> WORK ITEM
Once the line with "Regulator: CueR" is found in the entries below, print it and each following line exactly, stopping after the line with "Source: Harmonizome dataset"; print nothing else.
________
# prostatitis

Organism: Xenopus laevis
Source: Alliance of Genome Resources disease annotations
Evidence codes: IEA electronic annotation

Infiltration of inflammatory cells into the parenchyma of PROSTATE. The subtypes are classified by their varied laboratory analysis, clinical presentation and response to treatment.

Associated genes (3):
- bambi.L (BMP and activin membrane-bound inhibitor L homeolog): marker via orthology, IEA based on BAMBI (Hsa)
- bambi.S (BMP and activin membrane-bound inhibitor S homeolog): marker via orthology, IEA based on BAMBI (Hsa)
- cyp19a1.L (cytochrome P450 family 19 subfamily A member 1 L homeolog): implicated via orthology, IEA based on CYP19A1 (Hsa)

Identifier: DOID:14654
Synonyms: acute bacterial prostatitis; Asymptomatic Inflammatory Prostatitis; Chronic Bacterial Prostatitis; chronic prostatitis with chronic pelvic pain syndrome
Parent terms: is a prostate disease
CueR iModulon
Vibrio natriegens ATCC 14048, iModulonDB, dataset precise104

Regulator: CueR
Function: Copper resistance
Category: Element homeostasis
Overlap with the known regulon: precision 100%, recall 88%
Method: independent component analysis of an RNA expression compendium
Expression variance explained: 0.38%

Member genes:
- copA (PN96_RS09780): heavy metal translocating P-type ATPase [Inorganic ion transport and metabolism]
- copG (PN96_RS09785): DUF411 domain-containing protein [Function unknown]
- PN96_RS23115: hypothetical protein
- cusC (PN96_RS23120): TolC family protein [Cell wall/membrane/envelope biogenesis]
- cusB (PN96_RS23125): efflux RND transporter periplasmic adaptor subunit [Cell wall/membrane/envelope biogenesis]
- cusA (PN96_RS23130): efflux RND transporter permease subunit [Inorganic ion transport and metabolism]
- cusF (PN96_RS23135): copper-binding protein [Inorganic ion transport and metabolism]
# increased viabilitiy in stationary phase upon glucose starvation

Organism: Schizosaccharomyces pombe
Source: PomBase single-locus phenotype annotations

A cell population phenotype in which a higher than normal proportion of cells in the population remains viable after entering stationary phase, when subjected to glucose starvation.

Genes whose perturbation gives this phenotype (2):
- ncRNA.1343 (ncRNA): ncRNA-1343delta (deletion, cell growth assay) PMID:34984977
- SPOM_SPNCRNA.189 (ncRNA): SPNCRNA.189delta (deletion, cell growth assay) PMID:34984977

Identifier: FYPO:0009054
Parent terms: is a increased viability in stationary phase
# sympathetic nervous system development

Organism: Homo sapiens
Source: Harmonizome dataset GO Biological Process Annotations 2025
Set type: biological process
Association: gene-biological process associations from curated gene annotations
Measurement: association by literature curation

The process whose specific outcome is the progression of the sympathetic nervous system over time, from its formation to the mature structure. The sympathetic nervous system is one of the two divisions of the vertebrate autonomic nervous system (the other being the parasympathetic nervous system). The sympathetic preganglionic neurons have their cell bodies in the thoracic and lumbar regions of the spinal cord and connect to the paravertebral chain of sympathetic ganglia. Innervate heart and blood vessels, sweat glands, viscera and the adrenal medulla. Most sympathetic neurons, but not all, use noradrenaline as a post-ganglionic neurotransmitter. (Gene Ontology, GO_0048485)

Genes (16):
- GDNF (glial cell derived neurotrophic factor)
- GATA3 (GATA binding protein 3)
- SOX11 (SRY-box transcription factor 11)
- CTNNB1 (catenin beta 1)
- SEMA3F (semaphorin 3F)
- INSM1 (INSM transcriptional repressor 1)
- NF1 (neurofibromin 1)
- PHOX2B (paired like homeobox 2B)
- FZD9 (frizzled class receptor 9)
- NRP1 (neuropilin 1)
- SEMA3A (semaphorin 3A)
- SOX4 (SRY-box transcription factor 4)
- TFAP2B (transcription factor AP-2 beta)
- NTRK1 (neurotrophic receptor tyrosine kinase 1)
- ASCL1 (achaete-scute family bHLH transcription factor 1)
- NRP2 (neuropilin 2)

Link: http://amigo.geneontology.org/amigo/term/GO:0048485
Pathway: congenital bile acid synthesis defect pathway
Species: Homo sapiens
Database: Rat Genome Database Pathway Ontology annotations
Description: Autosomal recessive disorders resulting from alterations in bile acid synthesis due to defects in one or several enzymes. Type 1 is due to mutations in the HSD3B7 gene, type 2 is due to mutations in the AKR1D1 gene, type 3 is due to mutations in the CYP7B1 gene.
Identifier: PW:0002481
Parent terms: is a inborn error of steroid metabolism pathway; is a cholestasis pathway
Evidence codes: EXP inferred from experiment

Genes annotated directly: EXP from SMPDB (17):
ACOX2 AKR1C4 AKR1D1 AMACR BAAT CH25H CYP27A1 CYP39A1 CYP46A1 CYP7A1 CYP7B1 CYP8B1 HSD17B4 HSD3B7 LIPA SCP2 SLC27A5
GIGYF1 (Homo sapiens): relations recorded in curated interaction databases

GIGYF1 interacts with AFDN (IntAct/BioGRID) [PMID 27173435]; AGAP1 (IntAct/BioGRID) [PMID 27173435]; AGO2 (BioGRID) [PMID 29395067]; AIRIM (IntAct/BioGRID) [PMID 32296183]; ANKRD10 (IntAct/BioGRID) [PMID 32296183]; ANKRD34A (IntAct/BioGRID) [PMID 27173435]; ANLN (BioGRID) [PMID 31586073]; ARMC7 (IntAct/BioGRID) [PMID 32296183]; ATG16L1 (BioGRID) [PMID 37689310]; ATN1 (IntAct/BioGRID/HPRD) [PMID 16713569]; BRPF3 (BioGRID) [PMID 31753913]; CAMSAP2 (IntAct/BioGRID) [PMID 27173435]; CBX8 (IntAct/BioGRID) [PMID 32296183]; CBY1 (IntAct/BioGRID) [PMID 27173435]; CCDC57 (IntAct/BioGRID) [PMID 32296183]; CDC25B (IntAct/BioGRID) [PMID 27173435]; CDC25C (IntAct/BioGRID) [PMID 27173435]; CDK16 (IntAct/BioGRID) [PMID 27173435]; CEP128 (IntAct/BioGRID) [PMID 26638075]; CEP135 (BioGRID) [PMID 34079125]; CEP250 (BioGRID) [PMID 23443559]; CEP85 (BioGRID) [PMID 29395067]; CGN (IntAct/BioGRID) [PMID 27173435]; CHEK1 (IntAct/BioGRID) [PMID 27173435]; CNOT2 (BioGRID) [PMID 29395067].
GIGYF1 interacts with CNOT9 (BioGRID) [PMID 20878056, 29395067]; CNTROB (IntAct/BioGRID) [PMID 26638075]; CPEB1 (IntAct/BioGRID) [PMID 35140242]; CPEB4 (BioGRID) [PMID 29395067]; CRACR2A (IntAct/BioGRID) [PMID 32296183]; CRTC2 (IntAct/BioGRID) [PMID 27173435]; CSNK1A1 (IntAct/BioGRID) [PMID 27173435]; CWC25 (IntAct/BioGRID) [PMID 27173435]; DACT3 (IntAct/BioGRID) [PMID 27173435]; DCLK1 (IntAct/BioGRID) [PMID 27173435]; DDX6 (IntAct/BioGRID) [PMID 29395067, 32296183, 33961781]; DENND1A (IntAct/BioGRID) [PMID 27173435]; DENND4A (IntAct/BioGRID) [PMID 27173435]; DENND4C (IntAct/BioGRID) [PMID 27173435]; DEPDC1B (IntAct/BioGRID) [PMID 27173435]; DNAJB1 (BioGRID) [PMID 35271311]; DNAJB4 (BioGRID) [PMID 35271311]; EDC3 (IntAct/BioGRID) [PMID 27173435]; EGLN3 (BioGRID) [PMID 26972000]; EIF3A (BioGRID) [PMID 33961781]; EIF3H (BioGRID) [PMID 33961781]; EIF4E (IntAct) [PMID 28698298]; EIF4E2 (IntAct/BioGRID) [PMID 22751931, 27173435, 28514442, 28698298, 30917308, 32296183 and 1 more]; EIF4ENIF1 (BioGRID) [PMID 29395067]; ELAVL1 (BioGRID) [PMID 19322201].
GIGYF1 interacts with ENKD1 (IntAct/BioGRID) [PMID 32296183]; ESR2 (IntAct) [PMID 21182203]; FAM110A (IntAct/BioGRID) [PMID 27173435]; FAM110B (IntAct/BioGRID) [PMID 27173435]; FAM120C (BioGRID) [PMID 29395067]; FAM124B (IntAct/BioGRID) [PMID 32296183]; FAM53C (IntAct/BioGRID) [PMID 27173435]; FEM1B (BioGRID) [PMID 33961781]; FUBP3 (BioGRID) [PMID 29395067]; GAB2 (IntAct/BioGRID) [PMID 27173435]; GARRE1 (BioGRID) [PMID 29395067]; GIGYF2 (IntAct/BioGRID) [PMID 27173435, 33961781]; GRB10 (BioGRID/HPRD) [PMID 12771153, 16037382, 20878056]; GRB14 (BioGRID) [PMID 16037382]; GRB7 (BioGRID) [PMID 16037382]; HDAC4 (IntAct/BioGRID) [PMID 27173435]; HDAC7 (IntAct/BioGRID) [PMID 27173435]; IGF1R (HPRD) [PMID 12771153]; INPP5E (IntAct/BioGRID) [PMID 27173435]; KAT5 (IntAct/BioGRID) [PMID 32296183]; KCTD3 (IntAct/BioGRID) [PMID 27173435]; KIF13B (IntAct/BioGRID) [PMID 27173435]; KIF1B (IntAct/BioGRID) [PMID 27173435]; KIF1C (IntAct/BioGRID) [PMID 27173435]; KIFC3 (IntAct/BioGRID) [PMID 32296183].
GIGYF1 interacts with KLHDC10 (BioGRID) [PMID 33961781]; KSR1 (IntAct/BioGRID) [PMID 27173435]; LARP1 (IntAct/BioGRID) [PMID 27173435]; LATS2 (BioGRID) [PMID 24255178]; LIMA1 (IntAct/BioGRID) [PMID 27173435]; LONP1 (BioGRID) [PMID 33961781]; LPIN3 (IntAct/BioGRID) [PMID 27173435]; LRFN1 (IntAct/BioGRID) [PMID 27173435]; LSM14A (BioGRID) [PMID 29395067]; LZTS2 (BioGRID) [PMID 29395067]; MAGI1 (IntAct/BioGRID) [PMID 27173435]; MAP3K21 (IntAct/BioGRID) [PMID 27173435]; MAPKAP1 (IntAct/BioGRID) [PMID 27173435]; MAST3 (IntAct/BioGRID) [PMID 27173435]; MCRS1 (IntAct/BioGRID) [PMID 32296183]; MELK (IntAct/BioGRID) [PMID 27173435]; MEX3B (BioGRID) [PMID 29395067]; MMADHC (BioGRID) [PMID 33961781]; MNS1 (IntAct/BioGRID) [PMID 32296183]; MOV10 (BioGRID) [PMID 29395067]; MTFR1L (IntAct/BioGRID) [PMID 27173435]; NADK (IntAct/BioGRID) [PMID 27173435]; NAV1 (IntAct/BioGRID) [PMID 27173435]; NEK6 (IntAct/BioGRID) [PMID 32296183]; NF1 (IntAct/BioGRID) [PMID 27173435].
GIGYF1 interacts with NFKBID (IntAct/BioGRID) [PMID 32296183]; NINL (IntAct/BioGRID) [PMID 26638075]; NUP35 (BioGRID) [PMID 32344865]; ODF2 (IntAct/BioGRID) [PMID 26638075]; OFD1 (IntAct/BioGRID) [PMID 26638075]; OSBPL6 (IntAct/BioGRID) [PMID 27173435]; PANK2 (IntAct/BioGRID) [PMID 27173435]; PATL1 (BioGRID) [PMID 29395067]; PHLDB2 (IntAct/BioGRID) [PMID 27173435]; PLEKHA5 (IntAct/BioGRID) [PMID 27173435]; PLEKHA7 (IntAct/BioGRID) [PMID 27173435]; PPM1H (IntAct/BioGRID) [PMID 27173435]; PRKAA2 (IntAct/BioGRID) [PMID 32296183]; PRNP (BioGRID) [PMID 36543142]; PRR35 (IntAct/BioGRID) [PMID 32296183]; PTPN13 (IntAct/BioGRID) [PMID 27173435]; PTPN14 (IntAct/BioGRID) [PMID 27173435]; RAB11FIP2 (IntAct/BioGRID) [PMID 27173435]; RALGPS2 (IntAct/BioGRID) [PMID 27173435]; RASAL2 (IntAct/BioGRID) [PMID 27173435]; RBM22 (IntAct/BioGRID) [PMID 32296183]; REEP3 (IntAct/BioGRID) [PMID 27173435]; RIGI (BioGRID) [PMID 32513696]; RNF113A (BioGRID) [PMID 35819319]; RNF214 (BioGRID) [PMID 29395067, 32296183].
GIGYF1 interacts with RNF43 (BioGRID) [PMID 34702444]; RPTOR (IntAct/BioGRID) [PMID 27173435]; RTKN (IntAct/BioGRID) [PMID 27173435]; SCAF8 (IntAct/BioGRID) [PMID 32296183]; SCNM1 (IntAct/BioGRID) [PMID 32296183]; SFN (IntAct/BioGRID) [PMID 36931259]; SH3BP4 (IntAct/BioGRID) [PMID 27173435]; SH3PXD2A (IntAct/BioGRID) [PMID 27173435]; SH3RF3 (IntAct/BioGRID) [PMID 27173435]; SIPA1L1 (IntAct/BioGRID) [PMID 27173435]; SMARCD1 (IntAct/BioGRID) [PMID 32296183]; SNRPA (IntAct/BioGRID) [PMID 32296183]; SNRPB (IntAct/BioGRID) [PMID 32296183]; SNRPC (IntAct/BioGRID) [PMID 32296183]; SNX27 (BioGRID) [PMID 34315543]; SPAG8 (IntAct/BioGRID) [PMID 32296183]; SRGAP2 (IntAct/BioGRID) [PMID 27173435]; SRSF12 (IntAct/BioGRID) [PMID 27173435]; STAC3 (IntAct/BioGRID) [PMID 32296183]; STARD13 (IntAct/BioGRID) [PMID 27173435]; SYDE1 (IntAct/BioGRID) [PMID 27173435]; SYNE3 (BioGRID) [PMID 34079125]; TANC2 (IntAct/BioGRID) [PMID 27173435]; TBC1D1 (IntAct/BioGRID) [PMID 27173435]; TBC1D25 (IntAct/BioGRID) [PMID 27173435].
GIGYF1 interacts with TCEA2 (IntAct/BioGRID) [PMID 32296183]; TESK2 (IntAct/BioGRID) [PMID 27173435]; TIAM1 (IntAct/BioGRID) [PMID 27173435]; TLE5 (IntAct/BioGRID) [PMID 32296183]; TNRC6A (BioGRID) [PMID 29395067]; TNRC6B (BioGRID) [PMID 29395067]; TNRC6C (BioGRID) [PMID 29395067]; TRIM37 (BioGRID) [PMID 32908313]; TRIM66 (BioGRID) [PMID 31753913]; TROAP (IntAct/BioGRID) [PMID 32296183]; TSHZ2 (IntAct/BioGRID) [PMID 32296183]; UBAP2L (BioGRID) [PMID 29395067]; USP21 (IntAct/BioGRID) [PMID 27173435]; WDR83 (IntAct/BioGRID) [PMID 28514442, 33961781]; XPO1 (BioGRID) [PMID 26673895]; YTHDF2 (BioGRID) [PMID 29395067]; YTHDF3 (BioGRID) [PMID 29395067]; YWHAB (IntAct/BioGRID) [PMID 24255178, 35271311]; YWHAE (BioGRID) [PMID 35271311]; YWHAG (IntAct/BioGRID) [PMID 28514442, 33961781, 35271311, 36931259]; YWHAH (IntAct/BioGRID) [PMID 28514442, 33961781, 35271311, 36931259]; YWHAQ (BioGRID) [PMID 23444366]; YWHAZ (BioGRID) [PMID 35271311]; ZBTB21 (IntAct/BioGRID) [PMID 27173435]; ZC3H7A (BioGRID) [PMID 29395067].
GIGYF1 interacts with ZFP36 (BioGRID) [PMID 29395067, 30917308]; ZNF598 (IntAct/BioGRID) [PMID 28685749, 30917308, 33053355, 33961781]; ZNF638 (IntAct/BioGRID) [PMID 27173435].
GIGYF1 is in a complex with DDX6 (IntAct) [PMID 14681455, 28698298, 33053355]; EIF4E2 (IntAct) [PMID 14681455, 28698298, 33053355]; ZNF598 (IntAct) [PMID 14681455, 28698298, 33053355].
________
> WRITTEN SOLUTION
Regulator: CueR
Function: Copper resistance
Category: Element homeostasis
Overlap with the known regulon: precision 100%, recall 88%
Method: independent component analysis of an RNA expression compendium
Expression variance explained: 0.38%

Member genes:
- copA (PN96_RS09780): heavy metal translocating P-type ATPase [Inorganic ion transport and metabolism]
- copG (PN96_RS09785): DUF411 domain-containing protein [Function unknown]
- PN96_RS23115: hypothetical protein
- cusC (PN96_RS23120): TolC family protein [Cell wall/membrane/envelope biogenesis]
- cusB (PN96_RS23125): efflux RND transporter periplasmic adaptor subunit [Cell wall/membrane/envelope biogenesis]
- cusA (PN96_RS23130): efflux RND transporter permease subunit [Inorganic ion transport and metabolism]
- cusF (PN96_RS23135): copper-binding protein [Inorganic ion transport and metabolism]
# increased viabilitiy in stationary phase upon glucose starvation

Organism: Schizosaccharomyces pombe
Source: PomBase single-locus phenotype annotations

A cell population phenotype in which a higher than normal proportion of cells in the population remains viable after entering stationary phase, when subjected to glucose starvation.

Genes whose perturbation gives this phenotype (2):
- ncRNA.1343 (ncRNA): ncRNA-1343delta (deletion, cell growth assay) PMID:34984977
- SPOM_SPNCRNA.189 (ncRNA): SPNCRNA.189delta (deletion, cell growth assay) PMID:34984977

Identifier: FYPO:0009054
Parent terms: is a increased viability in stationary phase
# sympathetic nervous system development

Organism: Homo sapiens
Source: Harmonizome dataset GO Biological Process Annotations 2025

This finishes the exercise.